▶ **PROBLEM TO SOLVE**
Retype the line containing "- CMP-N-acetylneuraminate + sialyl-3-paragloboside" and each later line through the end of the listing, exactly as written, with no other lines.

------------------------------

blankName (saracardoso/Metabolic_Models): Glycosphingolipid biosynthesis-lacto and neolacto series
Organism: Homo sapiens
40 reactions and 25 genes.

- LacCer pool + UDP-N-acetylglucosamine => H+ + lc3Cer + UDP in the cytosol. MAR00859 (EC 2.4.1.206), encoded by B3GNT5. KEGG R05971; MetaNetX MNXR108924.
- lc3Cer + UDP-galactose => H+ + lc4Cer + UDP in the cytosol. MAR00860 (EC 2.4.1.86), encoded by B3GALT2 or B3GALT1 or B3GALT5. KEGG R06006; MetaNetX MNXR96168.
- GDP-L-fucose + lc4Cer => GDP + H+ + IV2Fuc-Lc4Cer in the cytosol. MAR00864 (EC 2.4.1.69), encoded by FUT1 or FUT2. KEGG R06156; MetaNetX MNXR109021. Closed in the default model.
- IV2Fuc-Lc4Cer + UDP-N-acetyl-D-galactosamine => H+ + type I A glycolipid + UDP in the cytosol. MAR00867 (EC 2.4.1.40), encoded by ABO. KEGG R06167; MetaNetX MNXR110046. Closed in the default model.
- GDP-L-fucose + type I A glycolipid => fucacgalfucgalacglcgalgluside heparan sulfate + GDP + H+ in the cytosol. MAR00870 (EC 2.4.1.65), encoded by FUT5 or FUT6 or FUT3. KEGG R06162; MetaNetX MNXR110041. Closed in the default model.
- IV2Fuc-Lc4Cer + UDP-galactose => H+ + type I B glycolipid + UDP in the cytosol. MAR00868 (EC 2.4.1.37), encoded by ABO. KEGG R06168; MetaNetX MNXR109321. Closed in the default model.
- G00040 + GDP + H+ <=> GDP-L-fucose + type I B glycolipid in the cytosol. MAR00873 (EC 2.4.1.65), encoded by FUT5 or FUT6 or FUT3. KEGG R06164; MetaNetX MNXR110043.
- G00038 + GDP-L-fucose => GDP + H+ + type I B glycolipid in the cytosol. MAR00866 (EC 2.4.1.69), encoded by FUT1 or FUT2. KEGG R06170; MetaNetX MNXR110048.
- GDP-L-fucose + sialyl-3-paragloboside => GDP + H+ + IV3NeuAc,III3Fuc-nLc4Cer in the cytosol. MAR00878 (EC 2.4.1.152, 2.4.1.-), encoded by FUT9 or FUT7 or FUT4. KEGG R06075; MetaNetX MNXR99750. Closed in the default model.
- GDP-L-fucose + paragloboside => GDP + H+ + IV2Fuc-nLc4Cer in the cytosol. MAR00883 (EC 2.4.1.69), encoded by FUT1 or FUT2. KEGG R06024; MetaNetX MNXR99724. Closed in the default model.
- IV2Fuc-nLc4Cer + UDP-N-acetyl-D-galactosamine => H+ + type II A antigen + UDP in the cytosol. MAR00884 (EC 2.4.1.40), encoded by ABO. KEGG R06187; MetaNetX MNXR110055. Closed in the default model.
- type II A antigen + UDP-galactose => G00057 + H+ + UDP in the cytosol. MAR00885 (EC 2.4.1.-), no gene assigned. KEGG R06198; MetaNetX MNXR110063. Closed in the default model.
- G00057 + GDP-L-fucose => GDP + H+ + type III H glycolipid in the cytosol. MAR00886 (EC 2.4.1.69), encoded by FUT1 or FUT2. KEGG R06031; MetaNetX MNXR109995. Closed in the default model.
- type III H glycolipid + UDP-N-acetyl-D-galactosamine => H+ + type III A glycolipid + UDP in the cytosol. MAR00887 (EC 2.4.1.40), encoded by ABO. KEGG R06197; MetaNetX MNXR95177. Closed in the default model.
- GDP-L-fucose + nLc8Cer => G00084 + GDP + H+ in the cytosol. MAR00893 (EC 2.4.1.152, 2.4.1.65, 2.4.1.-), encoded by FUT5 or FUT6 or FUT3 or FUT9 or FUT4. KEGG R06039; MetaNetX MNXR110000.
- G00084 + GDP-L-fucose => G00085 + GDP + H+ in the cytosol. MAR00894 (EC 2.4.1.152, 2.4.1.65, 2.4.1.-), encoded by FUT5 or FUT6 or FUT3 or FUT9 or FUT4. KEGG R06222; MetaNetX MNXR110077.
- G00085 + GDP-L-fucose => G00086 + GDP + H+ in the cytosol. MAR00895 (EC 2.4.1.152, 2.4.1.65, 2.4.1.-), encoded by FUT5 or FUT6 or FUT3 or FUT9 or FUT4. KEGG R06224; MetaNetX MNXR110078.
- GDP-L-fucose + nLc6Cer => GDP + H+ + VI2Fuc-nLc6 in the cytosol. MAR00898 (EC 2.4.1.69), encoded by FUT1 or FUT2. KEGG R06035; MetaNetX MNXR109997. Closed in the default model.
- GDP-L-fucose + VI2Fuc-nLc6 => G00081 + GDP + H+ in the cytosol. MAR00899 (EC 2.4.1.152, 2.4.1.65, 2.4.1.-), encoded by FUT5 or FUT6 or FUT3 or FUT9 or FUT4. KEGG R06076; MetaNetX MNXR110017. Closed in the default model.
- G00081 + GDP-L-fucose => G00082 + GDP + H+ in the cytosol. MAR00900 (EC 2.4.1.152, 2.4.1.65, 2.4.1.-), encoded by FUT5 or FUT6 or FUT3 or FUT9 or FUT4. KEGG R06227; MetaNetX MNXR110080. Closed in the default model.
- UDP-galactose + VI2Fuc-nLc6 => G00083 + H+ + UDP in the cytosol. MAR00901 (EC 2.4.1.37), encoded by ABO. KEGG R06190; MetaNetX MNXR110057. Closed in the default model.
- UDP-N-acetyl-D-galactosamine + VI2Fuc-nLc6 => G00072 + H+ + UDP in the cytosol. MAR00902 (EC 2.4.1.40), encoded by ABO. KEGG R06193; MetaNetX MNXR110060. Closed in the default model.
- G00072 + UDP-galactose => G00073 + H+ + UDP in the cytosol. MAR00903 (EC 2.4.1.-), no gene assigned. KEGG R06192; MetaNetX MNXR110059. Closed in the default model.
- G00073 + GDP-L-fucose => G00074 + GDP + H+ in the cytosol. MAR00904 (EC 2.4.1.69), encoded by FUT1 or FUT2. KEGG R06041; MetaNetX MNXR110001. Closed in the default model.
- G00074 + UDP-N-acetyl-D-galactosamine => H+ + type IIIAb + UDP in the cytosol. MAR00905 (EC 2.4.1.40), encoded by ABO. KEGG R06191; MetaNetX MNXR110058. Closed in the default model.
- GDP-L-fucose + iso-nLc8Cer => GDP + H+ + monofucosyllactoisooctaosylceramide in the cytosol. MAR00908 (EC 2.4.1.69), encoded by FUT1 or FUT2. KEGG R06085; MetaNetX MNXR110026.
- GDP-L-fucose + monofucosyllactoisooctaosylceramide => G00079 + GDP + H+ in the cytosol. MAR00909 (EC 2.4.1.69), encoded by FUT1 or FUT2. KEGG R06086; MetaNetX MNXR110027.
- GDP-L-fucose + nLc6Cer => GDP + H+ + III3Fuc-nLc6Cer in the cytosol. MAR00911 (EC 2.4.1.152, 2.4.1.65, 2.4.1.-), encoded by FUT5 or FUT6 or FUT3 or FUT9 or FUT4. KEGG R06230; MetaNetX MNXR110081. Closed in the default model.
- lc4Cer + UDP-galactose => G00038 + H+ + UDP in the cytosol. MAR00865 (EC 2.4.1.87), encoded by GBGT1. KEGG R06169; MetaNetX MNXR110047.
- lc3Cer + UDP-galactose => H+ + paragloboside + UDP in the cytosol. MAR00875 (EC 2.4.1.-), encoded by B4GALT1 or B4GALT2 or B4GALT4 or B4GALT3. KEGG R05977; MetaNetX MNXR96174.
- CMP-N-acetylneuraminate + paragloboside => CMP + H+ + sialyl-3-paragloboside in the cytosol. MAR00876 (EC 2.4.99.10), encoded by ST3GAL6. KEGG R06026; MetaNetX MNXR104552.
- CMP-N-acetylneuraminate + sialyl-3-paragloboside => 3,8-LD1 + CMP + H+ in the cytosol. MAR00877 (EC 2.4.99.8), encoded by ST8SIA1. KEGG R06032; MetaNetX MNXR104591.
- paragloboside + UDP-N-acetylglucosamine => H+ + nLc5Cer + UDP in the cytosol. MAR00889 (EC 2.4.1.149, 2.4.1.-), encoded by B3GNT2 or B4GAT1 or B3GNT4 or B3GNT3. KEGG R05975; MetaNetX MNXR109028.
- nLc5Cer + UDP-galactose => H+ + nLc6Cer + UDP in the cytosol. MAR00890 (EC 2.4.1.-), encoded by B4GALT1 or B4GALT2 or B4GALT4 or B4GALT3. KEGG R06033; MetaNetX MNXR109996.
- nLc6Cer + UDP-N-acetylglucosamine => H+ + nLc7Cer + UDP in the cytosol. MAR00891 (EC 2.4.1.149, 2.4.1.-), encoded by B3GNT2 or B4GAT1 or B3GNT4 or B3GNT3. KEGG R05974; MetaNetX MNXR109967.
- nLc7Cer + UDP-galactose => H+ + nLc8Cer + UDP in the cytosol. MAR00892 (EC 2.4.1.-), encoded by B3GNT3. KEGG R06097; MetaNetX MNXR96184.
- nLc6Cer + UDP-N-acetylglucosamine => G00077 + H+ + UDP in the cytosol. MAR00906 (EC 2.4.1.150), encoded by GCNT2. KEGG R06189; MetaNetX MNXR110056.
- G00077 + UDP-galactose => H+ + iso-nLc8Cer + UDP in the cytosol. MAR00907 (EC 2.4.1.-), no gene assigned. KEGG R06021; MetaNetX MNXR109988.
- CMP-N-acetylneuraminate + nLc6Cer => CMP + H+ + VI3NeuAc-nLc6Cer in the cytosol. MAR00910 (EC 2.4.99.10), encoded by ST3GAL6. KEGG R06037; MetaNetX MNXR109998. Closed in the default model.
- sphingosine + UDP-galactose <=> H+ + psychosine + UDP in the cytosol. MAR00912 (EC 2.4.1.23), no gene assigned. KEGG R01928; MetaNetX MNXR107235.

------------------------------

▶ **ANSWER TO THIS PROBLEM**
- CMP-N-acetylneuraminate + sialyl-3-paragloboside => 3,8-LD1 + CMP + H+ in the cytosol. MAR00877 (EC 2.4.99.8), encoded by ST8SIA1. KEGG R06032; MetaNetX MNXR104591.
- paragloboside + UDP-N-acetylglucosamine => H+ + nLc5Cer + UDP in the cytosol. MAR00889 (EC 2.4.1.149, 2.4.1.-), encoded by B3GNT2 or B4GAT1 or B3GNT4 or B3GNT3. KEGG R05975; MetaNetX MNXR109028.
- nLc5Cer + UDP-galactose => H+ + nLc6Cer + UDP in the cytosol. MAR00890 (EC 2.4.1.-), encoded by B4GALT1 or B4GALT2 or B4GALT4 or B4GALT3. KEGG R06033; MetaNetX MNXR109996.
- nLc6Cer + UDP-N-acetylglucosamine => H+ + nLc7Cer + UDP in the cytosol. MAR00891 (EC 2.4.1.149, 2.4.1.-), encoded by B3GNT2 or B4GAT1 or B3GNT4 or B3GNT3. KEGG R05974; MetaNetX MNXR109967.
- nLc7Cer + UDP-galactose => H+ + nLc8Cer + UDP in the cytosol. MAR00892 (EC 2.4.1.-), encoded by B3GNT3. KEGG R06097; MetaNetX MNXR96184.
- nLc6Cer + UDP-N-acetylglucosamine => G00077 + H+ + UDP in the cytosol. MAR00906 (EC 2.4.1.150), encoded by GCNT2. KEGG R06189; MetaNetX MNXR110056.
- G00077 + UDP-galactose => H+ + iso-nLc8Cer + UDP in the cytosol. MAR00907 (EC 2.4.1.-), no gene assigned. KEGG R06021; MetaNetX MNXR109988.
- CMP-N-acetylneuraminate + nLc6Cer => CMP + H+ + VI3NeuAc-nLc6Cer in the cytosol. MAR00910 (EC 2.4.99.10), encoded by ST3GAL6. KEGG R06037; MetaNetX MNXR109998. Closed in the default model.
- sphingosine + UDP-galactose <=> H+ + psychosine + UDP in the cytosol. MAR00912 (EC 2.4.1.23), no gene assigned. KEGG R01928; MetaNetX MNXR107235.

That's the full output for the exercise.